- _Task goal_
Word for word, transcribe the data below from the line with "- NEFL (neurofilament" to the line with "- CCR2 (C-C", keeping both of those lines.

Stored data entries

Associated genes (103):
- SPTLC1 (serine palmitoyltransferase long chain base subunit 1): implicated via orthology, IEA based on LCB1 (Sce)
- SLC1A2 (solute carrier family 1 member 2): marker, IEP PMID:9539131
- GDNF (glial cell derived neurotrophic factor): marker, IEP PMID:10447463
- APOE (apolipoprotein E): implicated, IAGP PMID:8899655
- AQP4 (aquaporin 4): marker via orthology, IEA based on Aqp4 (Rno)
- MTREX (Mtr4 exosome RNA helicase): marker, IEP PMID:23006766
- JAG2 (jagged canonical Notch ligand 2): implicated via orthology, IEA based on Ser (Dme)
- ITIH4 (inter-alpha-trypsin inhibitor heavy chain 4): marker via orthology, IEA based on Itih4 (Rno) | marker, IEP PMID:23436019
- TARDBP (TAR DNA binding protein): implicated via orthology, IEA based on TBPH (Dme), tardbpb (Dre), tdp-1 (Cel) | implicated, IMP PMID:21752789; IAGP PMID:18372902; IAGP PMID:18309045; 2 more | marker, IEP PMID:21998667; IEP PMID:17023659
- JAG1 (jagged canonical Notch ligand 1): implicated via orthology, IEA based on Ser (Dme)
- BCL2L1 (BCL2 like 1): implicated via orthology, IEA based on Bcl2l1 (Rno)
- ALS2 (alsin Rho guanine nucleotide exchange factor ALS2): implicated, IAGP PMID:11586297 | implicated via orthology, IEA based on Als2 (Dme)
- VAPA (VAMP associated protein A): implicated via orthology, IEA based on Vap33 (Dme), vpr-1 (Cel)
- MTHFR (methylenetetrahydrofolate reductase): implicated, IAGP PMID:21128869
- KIF1B (kinesin family member 1B): marker via orthology, IEA based on Kif1b (Rno)
- TAF15 (TATA-box binding protein associated factor 15): implicated via orthology, IEA based on caz (Dme)
- KIF20A (kinesin family member 20A): implicated via orthology, IEA based on SMY1 (Sce)
- CHCHD10 (coiled-coil-helix-coiled-coil-helix domain containing 10): implicated via orthology, IEA based on chchd10 (Dre)
- ATP13A3 (ATPase 13A3): implicated via orthology, IEA based on YPK9 (Sce)
- RARA (retinoic acid receptor alpha): marker via orthology, IEA based on Rara (Rno)
- GSK3B (glycogen synthase kinase 3 beta): implicated, IDA PMID:12675919
- CCS (copper chaperone for superoxide dismutase): implicated, IDA PMID:26826269 | implicated via orthology, IEA based on CCS1 (Sce)
- NR1D2 (nuclear receptor subfamily 1 group D member 2): implicated via orthology, IEA based on Eip75B (Dme), Eip78C (Dme)
- KDR (kinase insert domain receptor): marker, IEP PMID:16410746
- PON2 (paraoxonase 2): implicated, IAGP PMID:16822964
- TFAM (transcription factor A, mitochondrial): implicated, IMP PMID:22354563
- ZNF106 (zinc finger protein 106): implicated via orthology, IEA based on Zfp106 (Mmu)
- C3 (complement C3): marker via orthology, IEA based on C3 (Rno)
- GOLT1A (golgi transport 1A): implicated via orthology, IEA based on CG32576 (Dme)
- SQSTM1 (sequestosome 1): implicated via orthology, IEA based on sqst-1 (Cel), sqstm1 (Dre)
- C9orf72 (C9orf72-SMCR8 complex subunit): implicated via orthology, IEA based on alfa-1 (Cel), zgc:100846 (Dre)
- LCN2 (lipocalin 2): marker via orthology, IEA based on Lcn2 (Rno)
- PGF (placental growth factor): marker, IEP PMID:22119626
- SLC11A2 (solute carrier family 11 member 2): implicated, IAGP PMID:21276595
- EPO (erythropoietin): marker, IEP PMID:17368721
- NRG1 (neuregulin 1): implicated, IMP PMID:32032731
- NEFH (neurofilament heavy chain): implicated, IAGP PMID:9931323
- BPTF (bromodomain PHD finger transcription factor): marker, IEP PMID:9225734
- ANG (angiogenin): marker, IEP PMID:19177252 | implicated, IAGP PMID:16501576; IAGP PMID:22190368
- EPG5 (ectopic P-granules 5 autophagy tethering factor): implicated via orthology, IEA based on Epg5 (Mmu)
- IGF2R (insulin like growth factor 2 receptor): marker via orthology, IEA based on Igf2r (Rno)
- MMP1 (matrix metallopeptidase 1): marker, IEP PMID:19796283
- SARM1 (sterile alpha and TIR motif containing 1): implicated via orthology, IEA based on tir-1 (Cel)
- NEFM (neurofilament medium chain): implicated via orthology, IEA based on Nefm (Rno)
- GOT1 (glutamic-oxaloacetic transaminase 1): implicated, IDA PMID:26113413
- LRRK2 (leucine rich repeat kinase 2): marker, IEP PMID:21375368
- MMP2 (matrix metallopeptidase 2): marker, IEP PMID:19796283
- VCP (valosin containing protein): implicated via orthology, IEA based on TER94 (Dme), cdc-48.1 (Cel)
- UBQLN2 (ubiquilin 2): implicated, IAGP PMID:21857683 | implicated via orthology, IEA based on Ubqn (Dme), ubql-1 (Cel)
- GOLT1B (golgi transport 1B): implicated via orthology, IEA based on CG32576 (Dme)
- C5AR1 (complement C5a receptor 1): implicated via orthology, IEA based on C5ar1 (Rno)
- NR1D1 (nuclear receptor subfamily 1 group D member 1): implicated via orthology, IEA based on Eip75B (Dme)
- HMGB1 (high mobility group box 1): implicated, IDA PMID:23639787
- MSTN (myostatin): implicated via orthology, IEA based on Mstn (Rno)
- KEAP1 (kelch like ECH associated protein 1): marker, IEP PMID:18957896
- SYT13 (synaptotagmin 13): marker, IEP PMID:32065260
- NEFL (neurofilament light chain): implicated, IDA PMID:26273687 | marker, IEP PMID:30309882
- EIF2AK2 (eukaryotic translation initiation factor 2 alpha kinase 2): marker, IEP PMID:12675919
- ITPR2 (inositol 1,4,5-trisphosphate receptor type 2): implicated, IAGP PMID:17827064
- PTGS2 (prostaglandin-endoperoxide synthase 2): marker, IEP PMID:14511332
- CCR2 (C-C motif chemokine receptor 2): marker, IEP PMID:16857270
- ATP13A2 (ATPase cation transporting 13A2): implicated via orthology, IEA based on YPK9 (Sce), atp13a2 (Dre)
- STMN2 (stathmin 2): implicated via orthology, IEA based on Stmn2 (Mmu)
- ATP13A4 (ATPase 13A4): implicated via orthology, IEA based on YPK9 (Sce)
- KCNJ10 (potassium inwardly rectifying channel subfamily J member 10): marker via orthology, IEA based on Kcnj10 (Rno)
- ADARB1 (adenosine deaminase RNA specific B1): marker, IEP PMID:20372915; IEP PMID:22226999 | implicated via orthology, IEA based on Adarb1 (Mmu)
- GRN (granulin precursor): implicated, IAGP PMID:18184915 | marker, IEP PMID:21107132
- VEGFA (vascular endothelial growth factor A): marker, IEP PMID:16410746
- PSMC4 (proteasome 26S subunit, ATPase 4): implicated via orthology, IEA based on Psmc4 (Mmu)
- OPTN (optineurin): marker, IEP PMID:21825243 | implicated, IAGP PMID:21613650; IAGP PMID:20428114
- EWSR1 (EWS RNA binding protein 1): implicated via orthology, IEA based on caz (Dme)
- PPARGC1A (PPARG coactivator 1 alpha): marker, IEP PMID:23147503 | implicated, IMP PMID:22102466
- DLL4 (delta like canonical Notch ligand 4): implicated via orthology, IEA based on Delta (Dme)
- DCTN1 (dynactin subunit 1): implicated via orthology, IEA based on DCTN1-p150 (Dme), Dred (Dme)
- ATP13A5 (ATPase 13A5): implicated via orthology, IEA based on YPK9 (Sce)
- SERPINF1 (serpin family F member 1): marker, IEP PMID:12067231
- GSK3A (glycogen synthase kinase 3 alpha): implicated, IDA PMID:12675919
- VAPB (VAMP associated protein B and C): implicated, IAGP PMID:15372378 | implicated via orthology, IEA based on Vap33 (Dme), vpr-1 (Cel)
- PFN4 (profilin family member 4): implicated via orthology, IEA based on PFY1 (Sce), chic (Dme)
- NFE2L2 (NFE2 like bZIP transcription factor 2): marker, IEP PMID:18957896
- VDR (vitamin D receptor): implicated, IAGP PMID:26190642
- AOX1 (aldehyde oxidase 1): implicated, IAGP PMID:7570184
- CHMP2B (charged multivesicular body protein 2B): implicated, IAGP PMID:16807408
- TXNRD1 (thioredoxin reductase 1): implicated, IAGP PMID:18996185
- ALS2CL (ALS2 C-terminal like): implicated via orthology, IEA based on Als2 (Dme)
- UBQLN3 (ubiquilin 3): implicated via orthology, IEA based on ubql-1 (Cel)
- UBQLN1 (ubiquilin 1): implicated via orthology, IEA based on Ubqn (Dme), ubql-1 (Cel)
- IGF1R (insulin like growth factor 1 receptor): marker via orthology, IEA based on Igf1r (Rno)
- MAP4 (microtubule associated protein 4): implicated via orthology, IEA based on ptl-1 (Cel)
- PTPRZ1 (protein tyrosine phosphatase receptor type Z1): marker via orthology, IEA based on Ptprz1 (Rno)
- DLL1 (delta like canonical Notch ligand 1): implicated via orthology, IEA based on Delta (Dme)
- FUS (FUS DNA/RNA binding protein): implicated via orthology, IEA based on caz (Dme), fus (Dre) | implicated, IAGP PMID:22055719; IMP PMID:21408206
- MMP9 (matrix metallopeptidase 9): marker, IEP PMID:19796283
- UBQLN4 (ubiquilin 4): implicated via orthology, IEA based on Ubqn (Dme), ubql-1 (Cel)
- DPP6 (dipeptidyl peptidase like 6): implicated, IAGP PMID:18708572
- MT3 (metallothionein 3): marker, IEP PMID:12417341
- HDAC4 (histone deacetylase 4): marker, IEP PMID:23824486
- UNC13A (unc-13 homolog A): implicated, IAGP PMID:19734901
- TIAL1 (TIA1 cytotoxic granule associated RNA binding protein like 1): implicated via orthology, IEA based on PUB1 (Sce)
- TIA1 (TIA1 cytotoxic granule associated RNA binding protein): implicated via orthology, IEA based on PUB1 (Sce)
- PON3 (paraoxonase 3): implicated, IAGP PMID:16822964
- SOD1 (superoxide dismutase 1): implicated, IAGP PMID:18947433; IDA PMID:26826269 | marker, IEP PMID:23147550 | implicated via orthology, IEA based on SOD1 (Sce), Sod1 (Dme), sod-1 (Cel), sod1 (Dre)
- PSMC5 (proteasome 26S subunit, ATPase 5): implicated via orthology, IEA based on RPT6 (Sce)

- _Result of this task_
- NEFL (neurofilament light chain): implicated, IDA PMID:26273687 | marker, IEP PMID:30309882
- EIF2AK2 (eukaryotic translation initiation factor 2 alpha kinase 2): marker, IEP PMID:12675919
- ITPR2 (inositol 1,4,5-trisphosphate receptor type 2): implicated, IAGP PMID:17827064
- PTGS2 (prostaglandin-endoperoxide synthase 2): marker, IEP PMID:14511332
- CCR2 (C-C motif chemokine receptor 2): marker, IEP PMID:16857270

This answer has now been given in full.